> _EXERCISE INPUT_
CP026386 (sDiegoMart/coralme): Tyrosine, Tryptophan, and Phenylalanine Metabolism
Organism: an organism or community that the file does not name
19 reactions and 21 genes.
The model file names no subsystems; reactions are grouped by the subsystem or pathway that their identifiers have in BiGG, VMH, KEGG or MetaCyc.

1. 3-deoxy-D-arabino-heptulosonate 7-phosphate synthetase (DDPA), EC 2.5.1.54
   H2O + Phosphoenolpyruvate + D-Erythrose 4-phosphate → Phosphate + 2-Dehydro-3-deoxy-D-arabino-heptonate 7-phosphate  (cytosol)
   Genes: G_PA14_25980 or G_PA14_41920 or G_PA14_27330

2. 3-dehydroquinate synthase (DHQS), EC 4.2.3.4
   2-Dehydro-3-deoxy-D-arabino-heptonate 7-phosphate → Phosphate + 3-Dehydroquinate  (cytosol)
   Genes: G_PA14_66600

3. 3-dehydroquinate dehydratase, irreversible (DHQTi), EC 4.2.1.10
   3-Dehydroquinate → H2O + 3-Dehydroshikimate  (cytosol)
   Genes: G_PA14_03030 or G_PA14_64090

4. Shikimate dehydrogenase (SHK3Dr), EC 1.1.1.25, 1.1.1.282
   H+ + NADPH + 3-Dehydroshikimate ⇌ NADP+ + Shikimate  (cytosol)
   Genes: G_PA14_00290 or G_PA14_03020

5. Shikimate kinase (SHKK), EC 2.7.1.71
   ATP + Shikimate → ADP + H+ + Shikimate 5-phosphate  (cytosol)
   Genes: G_PA14_66610

6. 3-phosphoshikimate 1-carboxyvinyltransferase (PSCVT), EC 2.5.1.19
   Phosphoenolpyruvate + Shikimate 5-phosphate ⇌ Phosphate + 5-O-(1-Carboxyvinyl)-3-phosphoshikimate  (cytosol)
   Genes: G_PA14_23310

7. Chorismate synthase (CHORS), EC 4.2.3.5
   5-O-(1-Carboxyvinyl)-3-phosphoshikimate → Phosphate + Chorismate  (cytosol)
   Genes: G_PA14_42760

8. Anthranilate synthase (ANS), EC 4.1.3.27
   L-Glutamine + Chorismate → L-Glutamate + H+ + Pyruvate + Anthranilate  (cytosol)
   Genes: G_PA14_07940 and G_PA14_08340

9. Anthranilate phosphoribosyltransferase (ANPRT), EC 2.4.2.18
   5-Phospho-alpha-D-ribose 1-diphosphate + Anthranilate → Diphosphate + N-(5-Phospho-D-ribosyl)anthranilate  (cytosol)
   Genes: G_PA14_08350

10. Phosphoribosylanthranilate isomerase (irreversible) (PRAIi), EC 5.3.1.24
   N-(5-Phospho-D-ribosyl)anthranilate → 1-(2-Carboxyphenylamino)-1-deoxy-D-ribulose 5-phosphate  (cytosol)
   Genes: G_PA14_23850

11. Indole-3-glycerol-phosphate synthase (IGPS), EC 4.1.1.48
   H+ + 1-(2-Carboxyphenylamino)-1-deoxy-D-ribulose 5-phosphate → H2O + CO2 + C'-(3-Indolyl)-glycerol 3-phosphate  (cytosol)
   Genes: G_PA14_08360

12. Tryptophan synthase (indoleglycerol phosphate) (TRPS1), EC 4.2.1.20
   L-Serine + C'-(3-Indolyl)-glycerol 3-phosphate → H2O + Glyceraldehyde 3-phosphate + L-Tryptophan  (cytosol)
   Genes: G_PA14_00440 and G_PA14_00450

13. Tryptophan synthase (indoleglycerol phosphate) (TRPS3), EC 4.1.2.8, 4.2.1.20
   C'-(3-Indolyl)-glycerol 3-phosphate → Glyceraldehyde 3-phosphate + Indole  (cytosol)
   Genes: G_PA14_00440 and G_PA14_00450

14. Tryptophan synthase (indole) (TRPS2), EC 4.2.1.122, 4.2.1.20
   L-Serine + Indole → H2O + L-Tryptophan  (cytosol)
   Genes: G_PA14_00440 and G_PA14_00450

15. Phenylalanine transaminase (PHETA1), EC 2.6.1.1, 2.6.1.5, 2.6.1.57, 2.6.1.9
   2-Oxoglutarate + L-Phenylalanine ⇌ L-Glutamate + Phenylpyruvate  (cytosol)
   Genes: G_PA14_23500 or G_PA14_53010

16. Tyrosine transaminase (TYRTA), EC 2.6.1.1, 2.6.1.5, 2.6.1.57, 2.6.1.9
   2-Oxoglutarate + L-Tyrosine ⇌ L-Glutamate + 3-(4-Hydroxyphenyl)pyruvate  (cytosol)
   Genes: G_PA14_23500

17. Chorismate mutase (CHORM), EC 5.4.99.5, 4.2.1.51
   Chorismate → Prephenate  (cytosol)
   Genes: G_PA14_23280

18. Prephenate dehydrogenase (PPND), EC 1.3.1.12, 2.5.1.19
   NAD+ + Prephenate → NADH + CO2 + 3-(4-Hydroxyphenyl)pyruvate  (cytosol)
   Genes: G_PA14_23310

19. Prephenate dehydratase (PPNDH), EC 4.2.1.51, 4.2.1.91, 5.4.99.5
   H+ + Prephenate → H2O + CO2 + Phenylpyruvate  (cytosol)
   Genes: G_PA14_23280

> _WORK TASK_
Copy out only the lines above from the one with "3-Dehydroquinate → H2O" to the one with "9. Anthranilate phosphoribosyltransferase", inclusive, exactly as they stand.

> _SOLVED EXERCISE_
   3-Dehydroquinate → H2O + 3-Dehydroshikimate  (cytosol)
   Genes: G_PA14_03030 or G_PA14_64090

4. Shikimate dehydrogenase (SHK3Dr), EC 1.1.1.25, 1.1.1.282
   H+ + NADPH + 3-Dehydroshikimate ⇌ NADP+ + Shikimate  (cytosol)
   Genes: G_PA14_00290 or G_PA14_03020

5. Shikimate kinase (SHKK), EC 2.7.1.71
   ATP + Shikimate → ADP + H+ + Shikimate 5-phosphate  (cytosol)
   Genes: G_PA14_66610

6. 3-phosphoshikimate 1-carboxyvinyltransferase (PSCVT), EC 2.5.1.19
   Phosphoenolpyruvate + Shikimate 5-phosphate ⇌ Phosphate + 5-O-(1-Carboxyvinyl)-3-phosphoshikimate  (cytosol)
   Genes: G_PA14_23310

7. Chorismate synthase (CHORS), EC 4.2.3.5
   5-O-(1-Carboxyvinyl)-3-phosphoshikimate → Phosphate + Chorismate  (cytosol)
   Genes: G_PA14_42760

8. Anthranilate synthase (ANS), EC 4.1.3.27
   L-Glutamine + Chorismate → L-Glutamate + H+ + Pyruvate + Anthranilate  (cytosol)
   Genes: G_PA14_07940 and G_PA14_08340

9. Anthranilate phosphoribosyltransferase (ANPRT), EC 2.4.2.18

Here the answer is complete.